Richard Wendorf, an American literary scholar and librarian, was Director of the Museum between 2010 and 2021.

== Collection and exhibitions ==
The museum collection is displayed in the manor house and includes a variety of American cultural artefacts, decorative arts and antiques, as well as a series of Period Rooms covering a historical period from circa 1690 to 1860. These rooms are reconstructions of those from a variety of historic American interiors, including a late seventeenth-century Puritan home, an eighteenth-century tavern, and a sumptuous New Orleans bedroom dating from around the eve of the American Civil War in 1860. The museum's collection also includes world renowned Shaker furniture, an extensive collection of over 200 quilts and textiles (50 of which are on permanent display), a collection of over 200 antique historical maps, and the most significant collection of American folk art in Europe. The museum collection includes works by a variety of artists, such as Susan Powers, Grandma Moses and Clementine Hunter, as well as the portraitists John Brewster, Jr., Ammi Phillips and William Matthew Prior. There are also carved eagles by Wilhelm Schimmel and Frederick Myrick.

The museum also hosts a different exhibition every year exploring more recent American history. Recent temporary exhibitions have included The Colourful World of Kaffe Fassett, Shooting Stars: Britain and America in the 1970s (featuring the photography of Carinthia West), and Kith and Kin: The Quilts of Gee's Bend. These exhibitions are situated in the museum's exhibition gallery, located in a separate building to the manor house. The museum's gift shop is also located in this building.

== Garden ==
The grounds of the museum are set within the wider landscape of the valley of the River Avon and has fine views over the valley towards the village of Limpley Stoke and the Kennet and Avon Canal. Garden features include a small grotto with a water spout.
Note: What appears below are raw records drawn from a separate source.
A KEGG organism pathway
Organism: Danaus plexippus (monarch butterfly) (Eukaryotes > Animals > Insects > Lepidoptera)

[Reaction sequence 1]
(1) GDP-mannose => GDP-4-dehydro-6-deoxy-D-mannose. GDP-mannose <=> GDP-4-dehydro-6-deoxy-D-mannose + H2O (R00888, EC 4.2.1.47). Catalysed by GDPmannose 4,6-dehydratase: KGM_202722, KGM_213711.
(2) GDP-4-dehydro-6-deoxy-D-mannose => GDP-L-fucose. GDP-L-fucose + NADP+ <=> GDP-4-dehydro-6-deoxy-D-mannose + NADPH + H+ (R05692, EC 1.1.1.271). Catalysed by GDP-L-fucose synthase: KGM_202385.

[Reaction sequence 2]
(1) UDP-N-acetyl-alpha-D-glucosamine => N-Acetyl-D-mannosamine. Reaction R00414. No gene of this genome is placed on this step.
(2) N-Acetyl-D-mannosamine => N-Acetyl-D-mannosamine 6-phosphate. Reaction R02705. No gene of this genome is placed on this step.
(3) N-Acetyl-D-mannosamine 6-phosphate <=> N-Acetylneuraminate 9-phosphate. N-Acetylneuraminate 9-phosphate + Orthophosphate <=> N-Acetyl-D-mannosamine 6-phosphate + Phosphoenolpyruvate + H2O (R04435, EC 2.5.1.56, 2.5.1.57). Catalysed by sialic acid synthase: KGM_201756.
(4) N-Acetylneuraminate 9-phosphate => N-Acetylneuraminate. N-Acetylneuraminate 9-phosphate + H2O <=> N-Acetylneuraminate + Orthophosphate (R01805, EC 3.1.3.29). Catalysed by N-acylneuraminate-9-phosphatase: KGM_204154.
(5) N-Acetylneuraminate <=> CMP-N-acetylneuraminate. CTP + N-Acetylneuraminate <=> Diphosphate + CMP-N-acetylneuraminate (R01117, EC 2.7.7.43). Catalysed by N-acylneuraminate/3-deoxy-D-glycero-D-galacto-nononate cytidylyltransferase: KGM_200278.
(6) CMP-N-acetylneuraminate => CMP-N-glycoloylneuraminate. Reaction R01115. No gene of this genome is placed on this step.

[Further reactions]
- UDP-glucose => UDP-glucuronate. UDP-glucose + H2O + 2 NAD+ <=> UDP-glucuronate + 2 NADH + 2 H+ (R00286, EC 1.1.1.22). Catalysed by UDPglucose 6-dehydrogenase: KGM_215011.
- D-Mannose 6-phosphate => 3-Deoxy-D-glycero-D-galacto-non-2-ulopyranosonate 9-phosphate. Phosphoenolpyruvate + D-Mannose 6-phosphate + H2O <=> 3-Deoxy-D-glycero-D-galacto-non-2-ulopyranosonate 9-phosphate + Orthophosphate (R11439, EC 2.5.1.132). Catalysed by sialic acid synthase: KGM_201756.
- 3-Deoxy-D-glycero-D-galacto-non-2-ulopyranosonate => CMP-3-deoxy-D-glycero-D-galacto-non-2-ulopyranosonate. CTP + 3-Deoxy-D-glycero-D-galacto-non-2-ulopyranosonate <=> Diphosphate + CMP-3-deoxy-D-glycero-D-galacto-non-2-ulopyranosonate (R11441, EC 2.7.7.92). Catalysed by N-acylneuraminate/3-deoxy-D-glycero-D-galacto-nononate cytidylyltransferase: KGM_200278.
- D-Mannose 1-phosphate <=> GDP-mannose. GTP + D-Mannose 1-phosphate <=> Diphosphate + GDP-mannose (R00885, EC 2.7.7.13). Catalysed by mannose-1-phosphate guanylyltransferase: KGM_208172, KGM_213456.
- N-Glycoloyl-neuraminate <=> CMP-N-glycoloylneuraminate. CTP + N-Glycoloyl-neuraminate <=> Diphosphate + CMP-N-glycoloylneuraminate (R04215, EC 2.7.7.43). Catalysed by N-acylneuraminate/3-deoxy-D-glycero-D-galacto-nononate cytidylyltransferase: KGM_200278.
- Ferricytochrome b5 => Ferrocytochrome b5. NADH + 2 Ferricytochrome b5 <=> NAD+ + 2 Ferrocytochrome b5 + H+ (R00100, EC 1.6.2.2). Catalysed by cytochrome-b5 reductase: KGM_205644, KGM_207554, KGM_216032.
- N-Acetylneuraminate => N-Acetyl-D-mannosamine. N-Acetylneuraminate <=> N-Acetyl-D-mannosamine + Pyruvate (R01811, EC 4.1.3.3). Catalysed by N-acetylneuraminate lyase: KGM_202692.
- D-Glucose 1-phosphate <=> UDP-glucose. UTP + D-Glucose 1-phosphate <=> Diphosphate + UDP-glucose (R00289, EC 2.7.7.9). Catalysed by UTP--glucose-1-phosphate uridylyltransferase: KGM_215218, KGM_215219.
- N-Acetyl-alpha-D-glucosamine 1-phosphate => UDP-N-acetyl-alpha-D-glucosamine. UTP + N-Acetyl-alpha-D-glucosamine 1-phosphate <=> Diphosphate + UDP-N-acetyl-alpha-D-glucosamine (R00416, EC 2.7.7.23). Catalysed by UDP-N-acetylglucosamine/UDP-N-acetylgalactosamine diphosphorylase: KGM_211261.

Name of this pathway: O-Antigen nucleotide sugar biosynthesis - Danaus plexippus (monarch butterfly)
KEGG pathway dpl00541
Class: Metabolism > Glycan biosynthesis and metabolism

[Modules complete in this genome]
- GDP-L-Fuc biosynthesis, GDP-Man => GDP-L-Fuc (M01016)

The museum gardens include extensive renovated areas representing trends in both English landscape and American garden design. The American Museum originally employed Lanning Roper to design a mixed border, but since the museum opened in 1961, the 30 acres around the house have been developed to include a replica of George Washington’s garden at Mount Vernon, as well as a Lewis and Clark trail, and an arboretum that includes a collection of American trees.
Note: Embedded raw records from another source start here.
Complex: Predicted complex PLS1-PTGR1-STING1
Organism: Homo sapiens
Complex Portal accession: CPX-10699

Components:
PLS1 (Plastin-1, UniProt Q14651)
PTGR1 (Prostaglandin reductase 1, UniProt Q14914)
STING1 (Stimulator of interferon genes protein, UniProt Q86WV6)

hu.MAP: huMAP3_10342.1
Evidence: machine learning method evidence used in automatic assertion (ECO:0008004)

The Mount Vernon Garden, which is a re-creation of a part of George Washington's garden at Mount Vernon, is situated away from the house on the site of a former Italianate garden and was opened on June 26, 1962. In 2018 the Mount Vernon Garden was restored to replicate more closely the original layout implemented by George Washington.
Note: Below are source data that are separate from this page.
A KEGG organism pathway
Organism: Leptospira noguchii (Prokaryotes > Bacteria > Spirochaetota > Leptospira)

## Reaction sequence 1
1. Chorismate => Anthranilate. Chorismate + Ammonia <=> Anthranilate + Pyruvate + H2O (R00985, EC 4.1.3.27). Catalysed by anthranilate synthase component I: trpE (MAL08_15380); anthranilate synthase component II: MAL08_15385. Alternatively: Chorismate + L-Glutamine <=> Anthranilate + Pyruvate + L-Glutamate (R00986, EC 4.1.3.27). Catalysed by anthranilate synthase component I: trpE; anthranilate synthase component II: MAL08_15385.
2. Anthranilate <=> N-(5-Phospho-D-ribosyl)anthranilate. N-(5-Phospho-D-ribosyl)anthranilate + Diphosphate <=> Anthranilate + 5-Phospho-alpha-D-ribose 1-diphosphate (R01073, EC 2.4.2.18). Catalysed by anthranilate phosphoribosyltransferase: trpD (MAL08_05490).
3. N-(5-Phospho-D-ribosyl)anthranilate <=> 1-(2-Carboxyphenylamino)-1-deoxy-D-ribulose 5-phosphate (R03509, EC 5.3.1.24). Catalysed by phosphoribosylanthranilate isomerase: MAL08_09510.
4. 1-(2-Carboxyphenylamino)-1-deoxy-D-ribulose 5-phosphate <=> Indoleglycerol phosphate. 1-(2-Carboxyphenylamino)-1-deoxy-D-ribulose 5-phosphate <=> Indoleglycerol phosphate + CO2 + H2O (R03508, EC 4.1.1.48). Catalysed by indole-3-glycerol phosphate synthase: MAL08_13970.
5. Indoleglycerol phosphate <=> L-Tryptophan. L-Serine + Indoleglycerol phosphate <=> L-Tryptophan + D-Glyceraldehyde 3-phosphate + H2O (R02722, EC 4.2.1.20). Catalysed by tryptophan synthase alpha chain: trpA (MAL08_04915); tryptophan synthase beta chain: trpB (MAL08_04910).

## Reaction sequence 2
1. Phosphoenolpyruvate + D-Erythrose 4-phosphate => 2-Dehydro-3-deoxy-D-arabino-heptonate 7-phosphate. Phosphoenolpyruvate + D-Erythrose 4-phosphate + H2O <=> 2-Dehydro-3-deoxy-D-arabino-heptonate 7-phosphate + Orthophosphate (R01826, EC 2.5.1.54). Catalysed by 3-deoxy-7-phosphoheptulonate synthase: MAL08_01635.
2. 2-Dehydro-3-deoxy-D-arabino-heptonate 7-phosphate => 3-Dehydroquinate. 2-Dehydro-3-deoxy-D-arabino-heptonate 7-phosphate <=> 3-Dehydroquinate + Orthophosphate (R03083, EC 4.2.3.4). Catalysed by 3-dehydroquinate synthase: aroB (MAL08_18145).
3. 3-Dehydroquinate <=> 3-Dehydroshikimate. 3-Dehydroquinate <=> 3-Dehydroshikimate + H2O (R03084, EC 4.2.1.10). Catalysed by 3-dehydroquinate dehydratase I: MAL08_00210.
4. 3-Dehydroshikimate <=> Shikimate. Reaction R02413. No gene of this genome is placed on this step.
5. Shikimate => Shikimate 3-phosphate. ATP + Shikimate <=> ADP + Shikimate 3-phosphate (R02412, EC 2.7.1.71). Catalysed by shikimate kinase: MAL08_18685.
6. Shikimate 3-phosphate <=> 5-O-(1-Carboxyvinyl)-3-phosphoshikimate. Phosphoenolpyruvate + Shikimate 3-phosphate <=> Orthophosphate + 5-O-(1-Carboxyvinyl)-3-phosphoshikimate (R03460, EC 2.5.1.19). Catalysed by 3-phosphoshikimate 1-carboxyvinyltransferase: aroA (MAL08_06135).
7. 5-O-(1-Carboxyvinyl)-3-phosphoshikimate => Chorismate. 5-O-(1-Carboxyvinyl)-3-phosphoshikimate <=> Chorismate + Orthophosphate (R01714, EC 4.2.3.5). Catalysed by chorismate synthase: aroC (MAL08_00720).

## Reaction sequence 3
1. Chorismate <=> Prephenate (R01715, EC 5.4.99.5). Catalysed by chorismate mutase / prephenate dehydratase: pheA (MAL08_06125).
2. Prephenate <=> 3-(4-Hydroxyphenyl)pyruvate. Prephenate + NAD+ <=> 3-(4-Hydroxyphenyl)pyruvate + CO2 + NADH + H+ (R01728, EC 1.3.1.12). Catalysed by prephenate dehydrogenase: MAL08_06130.
3. 3-(4-Hydroxyphenyl)pyruvate <=> L-Tyrosine. L-Tyrosine + 2-Oxoglutarate <=> 3-(4-Hydroxyphenyl)pyruvate + L-Glutamate (R00734, EC 2.6.1.1, 2.6.1.9). Catalysed by aspartate aminotransferase: MAL08_09595; histidinol-phosphate aminotransferase: hisC (MAL08_05845).

## Further reactions
Prephenate => Phenylpyruvate. Prephenate <=> Phenylpyruvate + H2O + CO2 (R01373, EC 4.2.1.51). Catalysed by chorismate mutase / prephenate dehydratase: pheA.
Phenylpyruvate <=> L-Phenylalanine. L-Phenylalanine + 2-Oxoglutarate <=> Phenylpyruvate + L-Glutamate (R00694, EC 2.6.1.1, 2.6.1.9). Catalysed by aspartate aminotransferase: MAL08_09595; histidinol-phosphate aminotransferase: hisC.
L-Arogenate => L-Phenylalanine. L-Arogenate <=> L-Phenylalanine + H2O + CO2 (R00691, EC 4.2.1.51). Catalysed by chorismate mutase / prephenate dehydratase: pheA.
Indoleglycerol phosphate <=> Indole. Indoleglycerol phosphate <=> Indole + D-Glyceraldehyde 3-phosphate (R02340, EC 4.2.1.20). Catalysed by tryptophan synthase alpha chain: trpA; tryptophan synthase beta chain: trpB.
Indole => L-Tryptophan. L-Serine + Indole <=> L-Tryptophan + H2O (R00674, EC 4.2.1.20). Catalysed by tryptophan synthase alpha chain: trpA; tryptophan synthase beta chain: trpB.

The pathway described above: Phenylalanine, tyrosine and tryptophan biosynthesis - Leptospira noguchii
KEGG pathway lno00400
Class: Metabolism > Amino acid metabolism

## Modules complete in this genome
Tryptophan biosynthesis, chorismate => tryptophan (M00023)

With the addition of the New American Garden, officially opened on September 15, 2018, as part of a £2 million project to renovate the lawn and herb gardens immediately adjacent to the manor house, the museum grounds now boast the largest collection of American horticultural features in the United Kingdom. This project was the first European commission for the American landscape architects based in Washington D.C., Oehme van Sweden (OvS). The planting in the New American Garden follows the free-form style made famous by the firm's founders, Wolfgang Oehme and James van Sweden. Native American shrubs, perennials, and bulbs feature heavily, but the garden is designed to work with the steep terrain and enhance the view over the Limpley Stoke Valley, which is a designated Area of Outstanding Natural Beauty (AONB). The new garden path, known as The Winding Way, is a fully accessible pathway encircling the lawns and American Rose Collection, as well as the natural amphitheatre, which has become the museum's outdoor theatre and events space.

== Governance ==
The museum is run by a registered charity, overseen by a board of trustees. It was established by a trust deed in 1959, registered as a charity in 1968 and re-registered in 2004.